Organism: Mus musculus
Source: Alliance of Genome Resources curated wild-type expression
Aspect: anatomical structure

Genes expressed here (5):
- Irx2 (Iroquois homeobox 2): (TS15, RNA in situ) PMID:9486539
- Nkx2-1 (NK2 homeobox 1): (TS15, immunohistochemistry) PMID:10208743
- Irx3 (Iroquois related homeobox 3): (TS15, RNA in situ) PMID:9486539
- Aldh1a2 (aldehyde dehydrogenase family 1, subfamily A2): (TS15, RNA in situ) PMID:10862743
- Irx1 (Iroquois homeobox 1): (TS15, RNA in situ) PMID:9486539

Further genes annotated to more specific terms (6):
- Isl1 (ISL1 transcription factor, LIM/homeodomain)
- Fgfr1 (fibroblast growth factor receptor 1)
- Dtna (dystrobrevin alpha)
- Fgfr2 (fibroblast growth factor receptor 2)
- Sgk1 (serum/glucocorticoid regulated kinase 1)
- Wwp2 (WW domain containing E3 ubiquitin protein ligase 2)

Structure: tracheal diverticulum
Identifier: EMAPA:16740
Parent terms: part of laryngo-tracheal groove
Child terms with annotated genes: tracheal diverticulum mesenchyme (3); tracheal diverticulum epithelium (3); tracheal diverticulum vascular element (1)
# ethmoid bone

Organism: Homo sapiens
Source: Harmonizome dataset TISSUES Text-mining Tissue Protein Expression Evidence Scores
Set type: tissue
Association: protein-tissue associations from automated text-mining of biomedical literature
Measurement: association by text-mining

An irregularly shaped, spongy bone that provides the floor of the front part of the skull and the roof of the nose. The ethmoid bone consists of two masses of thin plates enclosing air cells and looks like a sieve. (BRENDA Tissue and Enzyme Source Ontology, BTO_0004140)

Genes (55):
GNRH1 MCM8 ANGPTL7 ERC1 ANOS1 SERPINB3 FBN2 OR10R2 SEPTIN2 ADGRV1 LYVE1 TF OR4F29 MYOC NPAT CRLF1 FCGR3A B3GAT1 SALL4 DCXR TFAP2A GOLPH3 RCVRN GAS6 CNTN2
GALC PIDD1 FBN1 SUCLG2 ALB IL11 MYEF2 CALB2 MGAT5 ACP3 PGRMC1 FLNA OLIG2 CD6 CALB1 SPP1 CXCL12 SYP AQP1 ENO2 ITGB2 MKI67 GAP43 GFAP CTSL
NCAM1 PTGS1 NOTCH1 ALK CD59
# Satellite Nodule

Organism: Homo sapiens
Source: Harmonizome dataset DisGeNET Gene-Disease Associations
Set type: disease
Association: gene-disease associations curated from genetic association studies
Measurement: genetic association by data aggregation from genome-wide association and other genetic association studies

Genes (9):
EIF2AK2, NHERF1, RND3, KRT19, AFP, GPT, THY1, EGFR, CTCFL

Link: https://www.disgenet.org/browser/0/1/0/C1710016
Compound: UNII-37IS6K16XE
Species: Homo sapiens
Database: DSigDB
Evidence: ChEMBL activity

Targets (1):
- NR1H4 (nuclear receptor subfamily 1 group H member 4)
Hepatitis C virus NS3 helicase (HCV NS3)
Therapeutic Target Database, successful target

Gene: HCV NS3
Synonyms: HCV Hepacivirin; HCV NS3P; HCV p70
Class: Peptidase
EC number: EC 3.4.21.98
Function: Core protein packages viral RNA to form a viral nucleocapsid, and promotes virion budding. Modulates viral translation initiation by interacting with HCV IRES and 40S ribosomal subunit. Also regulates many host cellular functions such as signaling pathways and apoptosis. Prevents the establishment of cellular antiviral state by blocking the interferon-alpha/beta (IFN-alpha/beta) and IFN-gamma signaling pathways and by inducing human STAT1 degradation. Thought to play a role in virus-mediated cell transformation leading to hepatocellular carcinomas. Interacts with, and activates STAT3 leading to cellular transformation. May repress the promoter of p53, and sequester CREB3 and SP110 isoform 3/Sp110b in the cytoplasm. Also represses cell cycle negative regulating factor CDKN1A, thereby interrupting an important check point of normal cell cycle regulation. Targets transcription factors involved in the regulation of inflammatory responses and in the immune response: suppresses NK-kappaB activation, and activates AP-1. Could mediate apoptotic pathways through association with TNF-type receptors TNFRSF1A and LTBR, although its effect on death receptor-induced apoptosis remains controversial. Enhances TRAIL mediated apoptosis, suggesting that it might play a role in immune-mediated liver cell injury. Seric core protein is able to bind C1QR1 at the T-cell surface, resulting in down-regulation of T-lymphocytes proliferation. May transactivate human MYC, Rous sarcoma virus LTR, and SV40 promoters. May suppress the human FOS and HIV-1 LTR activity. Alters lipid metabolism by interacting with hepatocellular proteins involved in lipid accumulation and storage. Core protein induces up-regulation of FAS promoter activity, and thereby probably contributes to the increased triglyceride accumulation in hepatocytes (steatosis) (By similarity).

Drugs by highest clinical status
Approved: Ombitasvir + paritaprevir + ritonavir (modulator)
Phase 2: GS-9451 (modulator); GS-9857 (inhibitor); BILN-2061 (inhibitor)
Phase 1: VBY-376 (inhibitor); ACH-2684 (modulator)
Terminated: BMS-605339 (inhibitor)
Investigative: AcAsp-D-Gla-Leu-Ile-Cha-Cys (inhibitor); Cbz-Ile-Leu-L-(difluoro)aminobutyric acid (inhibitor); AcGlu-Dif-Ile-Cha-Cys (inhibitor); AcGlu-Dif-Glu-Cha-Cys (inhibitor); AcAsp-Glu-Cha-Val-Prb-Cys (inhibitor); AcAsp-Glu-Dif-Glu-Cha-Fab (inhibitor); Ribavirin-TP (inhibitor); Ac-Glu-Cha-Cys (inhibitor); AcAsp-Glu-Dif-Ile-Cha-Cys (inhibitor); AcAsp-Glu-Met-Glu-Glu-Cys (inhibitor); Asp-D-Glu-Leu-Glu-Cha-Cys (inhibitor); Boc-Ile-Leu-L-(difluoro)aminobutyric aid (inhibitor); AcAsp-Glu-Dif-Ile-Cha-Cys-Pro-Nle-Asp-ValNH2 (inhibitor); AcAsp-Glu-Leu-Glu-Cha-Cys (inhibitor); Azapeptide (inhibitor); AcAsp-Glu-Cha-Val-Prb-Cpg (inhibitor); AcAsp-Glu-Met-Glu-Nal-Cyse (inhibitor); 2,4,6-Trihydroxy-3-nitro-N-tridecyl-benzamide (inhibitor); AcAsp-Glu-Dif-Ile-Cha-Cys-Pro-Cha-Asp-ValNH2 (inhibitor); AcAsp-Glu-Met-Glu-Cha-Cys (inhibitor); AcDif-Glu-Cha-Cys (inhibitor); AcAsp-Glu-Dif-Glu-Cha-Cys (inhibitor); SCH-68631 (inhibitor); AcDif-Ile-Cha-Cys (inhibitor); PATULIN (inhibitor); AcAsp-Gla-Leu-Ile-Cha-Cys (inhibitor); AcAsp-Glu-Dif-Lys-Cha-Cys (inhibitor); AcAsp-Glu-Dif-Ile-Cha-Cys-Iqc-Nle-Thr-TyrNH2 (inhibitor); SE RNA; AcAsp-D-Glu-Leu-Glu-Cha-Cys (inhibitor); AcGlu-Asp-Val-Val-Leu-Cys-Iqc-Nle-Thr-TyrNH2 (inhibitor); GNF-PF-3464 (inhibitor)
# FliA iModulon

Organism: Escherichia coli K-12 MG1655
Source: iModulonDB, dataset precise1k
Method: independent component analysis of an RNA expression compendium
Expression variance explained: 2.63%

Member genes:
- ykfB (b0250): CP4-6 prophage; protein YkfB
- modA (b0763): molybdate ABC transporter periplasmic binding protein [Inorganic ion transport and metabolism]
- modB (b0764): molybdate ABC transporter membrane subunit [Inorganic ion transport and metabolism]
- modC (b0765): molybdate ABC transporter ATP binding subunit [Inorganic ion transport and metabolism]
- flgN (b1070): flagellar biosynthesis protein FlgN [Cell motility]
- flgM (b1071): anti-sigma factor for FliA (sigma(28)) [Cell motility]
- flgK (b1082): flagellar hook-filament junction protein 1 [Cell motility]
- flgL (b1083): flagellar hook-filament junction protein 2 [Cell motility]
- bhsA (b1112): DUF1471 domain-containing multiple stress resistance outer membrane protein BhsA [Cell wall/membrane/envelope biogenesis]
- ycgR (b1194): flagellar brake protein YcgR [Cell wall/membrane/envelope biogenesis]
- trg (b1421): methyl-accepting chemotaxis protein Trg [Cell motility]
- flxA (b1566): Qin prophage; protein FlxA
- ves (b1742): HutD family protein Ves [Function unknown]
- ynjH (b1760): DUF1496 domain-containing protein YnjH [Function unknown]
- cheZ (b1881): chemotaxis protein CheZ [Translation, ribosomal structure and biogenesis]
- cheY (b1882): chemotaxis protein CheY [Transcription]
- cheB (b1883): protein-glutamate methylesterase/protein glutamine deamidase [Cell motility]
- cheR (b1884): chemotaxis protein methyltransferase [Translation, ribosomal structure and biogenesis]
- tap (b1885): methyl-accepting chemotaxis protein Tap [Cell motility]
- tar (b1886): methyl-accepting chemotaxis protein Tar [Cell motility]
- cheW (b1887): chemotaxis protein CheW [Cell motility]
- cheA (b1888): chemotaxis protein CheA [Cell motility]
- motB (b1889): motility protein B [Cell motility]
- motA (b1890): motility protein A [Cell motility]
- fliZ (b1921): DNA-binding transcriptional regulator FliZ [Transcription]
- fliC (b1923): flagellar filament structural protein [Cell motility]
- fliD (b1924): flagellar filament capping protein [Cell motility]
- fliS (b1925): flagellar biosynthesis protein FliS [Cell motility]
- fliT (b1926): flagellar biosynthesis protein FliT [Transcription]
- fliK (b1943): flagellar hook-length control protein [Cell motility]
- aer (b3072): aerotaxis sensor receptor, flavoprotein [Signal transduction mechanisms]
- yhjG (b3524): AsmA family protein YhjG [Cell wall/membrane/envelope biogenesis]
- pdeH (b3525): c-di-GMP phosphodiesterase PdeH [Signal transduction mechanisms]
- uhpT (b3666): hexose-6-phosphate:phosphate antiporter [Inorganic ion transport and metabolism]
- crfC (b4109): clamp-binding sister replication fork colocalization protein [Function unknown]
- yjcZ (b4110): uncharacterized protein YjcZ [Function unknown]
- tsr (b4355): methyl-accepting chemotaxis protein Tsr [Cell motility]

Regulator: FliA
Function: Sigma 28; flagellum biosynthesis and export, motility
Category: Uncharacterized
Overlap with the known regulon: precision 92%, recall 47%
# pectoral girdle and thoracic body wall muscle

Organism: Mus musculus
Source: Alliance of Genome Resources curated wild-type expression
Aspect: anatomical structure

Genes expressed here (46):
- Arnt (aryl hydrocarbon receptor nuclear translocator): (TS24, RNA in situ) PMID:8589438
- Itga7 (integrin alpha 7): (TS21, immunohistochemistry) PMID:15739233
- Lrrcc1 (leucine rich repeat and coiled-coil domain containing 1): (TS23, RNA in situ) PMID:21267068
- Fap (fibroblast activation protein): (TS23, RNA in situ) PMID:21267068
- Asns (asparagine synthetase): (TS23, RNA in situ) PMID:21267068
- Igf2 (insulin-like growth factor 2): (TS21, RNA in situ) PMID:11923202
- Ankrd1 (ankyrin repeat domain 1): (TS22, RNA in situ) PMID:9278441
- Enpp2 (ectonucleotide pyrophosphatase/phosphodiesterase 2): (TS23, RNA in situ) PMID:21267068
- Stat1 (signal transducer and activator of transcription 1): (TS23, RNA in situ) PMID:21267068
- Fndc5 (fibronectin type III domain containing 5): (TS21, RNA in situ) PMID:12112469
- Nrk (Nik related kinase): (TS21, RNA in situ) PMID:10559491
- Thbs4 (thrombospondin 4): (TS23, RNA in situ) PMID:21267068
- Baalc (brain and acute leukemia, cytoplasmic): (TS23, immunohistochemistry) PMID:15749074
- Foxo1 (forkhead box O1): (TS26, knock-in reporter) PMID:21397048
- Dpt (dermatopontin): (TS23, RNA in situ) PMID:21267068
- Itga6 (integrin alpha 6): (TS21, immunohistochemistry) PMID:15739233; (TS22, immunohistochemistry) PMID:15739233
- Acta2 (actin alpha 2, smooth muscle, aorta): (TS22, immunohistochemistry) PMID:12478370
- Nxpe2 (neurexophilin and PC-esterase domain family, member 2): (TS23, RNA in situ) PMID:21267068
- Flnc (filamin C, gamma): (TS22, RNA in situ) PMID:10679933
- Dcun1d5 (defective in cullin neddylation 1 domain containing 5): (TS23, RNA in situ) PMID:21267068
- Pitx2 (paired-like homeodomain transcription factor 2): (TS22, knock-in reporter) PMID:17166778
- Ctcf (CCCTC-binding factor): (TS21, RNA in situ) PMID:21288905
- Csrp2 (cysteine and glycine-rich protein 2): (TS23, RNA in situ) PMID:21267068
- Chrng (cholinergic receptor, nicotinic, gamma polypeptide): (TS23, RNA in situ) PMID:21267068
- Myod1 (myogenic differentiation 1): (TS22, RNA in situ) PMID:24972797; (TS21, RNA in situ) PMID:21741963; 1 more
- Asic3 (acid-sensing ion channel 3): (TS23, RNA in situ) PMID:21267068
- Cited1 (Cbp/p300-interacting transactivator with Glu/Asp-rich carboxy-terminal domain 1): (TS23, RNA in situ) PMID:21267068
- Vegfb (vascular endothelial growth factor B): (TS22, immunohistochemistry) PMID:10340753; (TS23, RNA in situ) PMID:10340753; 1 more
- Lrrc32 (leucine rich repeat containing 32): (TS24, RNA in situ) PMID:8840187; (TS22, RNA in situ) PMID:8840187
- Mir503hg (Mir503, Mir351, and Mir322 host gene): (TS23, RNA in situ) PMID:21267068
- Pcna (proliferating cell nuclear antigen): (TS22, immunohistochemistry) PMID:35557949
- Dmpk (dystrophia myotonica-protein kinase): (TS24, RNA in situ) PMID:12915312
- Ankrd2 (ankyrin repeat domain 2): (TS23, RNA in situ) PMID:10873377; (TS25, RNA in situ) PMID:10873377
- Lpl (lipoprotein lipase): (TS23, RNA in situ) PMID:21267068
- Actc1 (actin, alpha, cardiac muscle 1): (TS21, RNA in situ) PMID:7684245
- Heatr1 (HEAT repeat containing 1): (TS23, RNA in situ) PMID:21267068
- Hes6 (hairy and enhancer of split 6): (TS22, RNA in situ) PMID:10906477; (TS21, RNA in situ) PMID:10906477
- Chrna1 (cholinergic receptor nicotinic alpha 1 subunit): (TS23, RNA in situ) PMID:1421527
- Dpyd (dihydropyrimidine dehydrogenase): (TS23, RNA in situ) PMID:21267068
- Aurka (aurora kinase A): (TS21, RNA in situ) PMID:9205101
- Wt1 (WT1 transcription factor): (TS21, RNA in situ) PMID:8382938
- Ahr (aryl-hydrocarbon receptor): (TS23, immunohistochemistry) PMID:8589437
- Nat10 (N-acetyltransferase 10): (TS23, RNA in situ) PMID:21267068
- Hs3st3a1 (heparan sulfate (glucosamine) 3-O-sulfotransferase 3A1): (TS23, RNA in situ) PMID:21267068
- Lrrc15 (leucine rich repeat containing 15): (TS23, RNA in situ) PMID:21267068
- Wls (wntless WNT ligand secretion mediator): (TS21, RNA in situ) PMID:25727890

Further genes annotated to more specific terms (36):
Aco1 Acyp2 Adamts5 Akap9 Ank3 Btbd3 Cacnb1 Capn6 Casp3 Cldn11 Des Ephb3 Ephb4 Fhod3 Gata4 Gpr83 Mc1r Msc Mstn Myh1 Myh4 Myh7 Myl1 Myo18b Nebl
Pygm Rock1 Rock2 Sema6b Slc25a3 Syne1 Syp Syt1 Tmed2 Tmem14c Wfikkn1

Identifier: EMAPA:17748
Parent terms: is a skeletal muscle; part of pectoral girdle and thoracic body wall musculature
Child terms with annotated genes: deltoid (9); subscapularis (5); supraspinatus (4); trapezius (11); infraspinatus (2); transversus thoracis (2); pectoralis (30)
####################
**Aim of the task:** Taking the entries from their first line through the line with "- Isl1 (ISL1", inclusive, restate each line word for word and give nothing else.

**Answer to the problem:**
Organism: Mus musculus
Source: Alliance of Genome Resources curated wild-type expression
Aspect: anatomical structure

Genes expressed here (5):
- Irx2 (Iroquois homeobox 2): (TS15, RNA in situ) PMID:9486539
- Nkx2-1 (NK2 homeobox 1): (TS15, immunohistochemistry) PMID:10208743
- Irx3 (Iroquois related homeobox 3): (TS15, RNA in situ) PMID:9486539
- Aldh1a2 (aldehyde dehydrogenase family 1, subfamily A2): (TS15, RNA in situ) PMID:10862743
- Irx1 (Iroquois homeobox 1): (TS15, RNA in situ) PMID:9486539

Further genes annotated to more specific terms (6):
- Isl1 (ISL1 transcription factor, LIM/homeodomain)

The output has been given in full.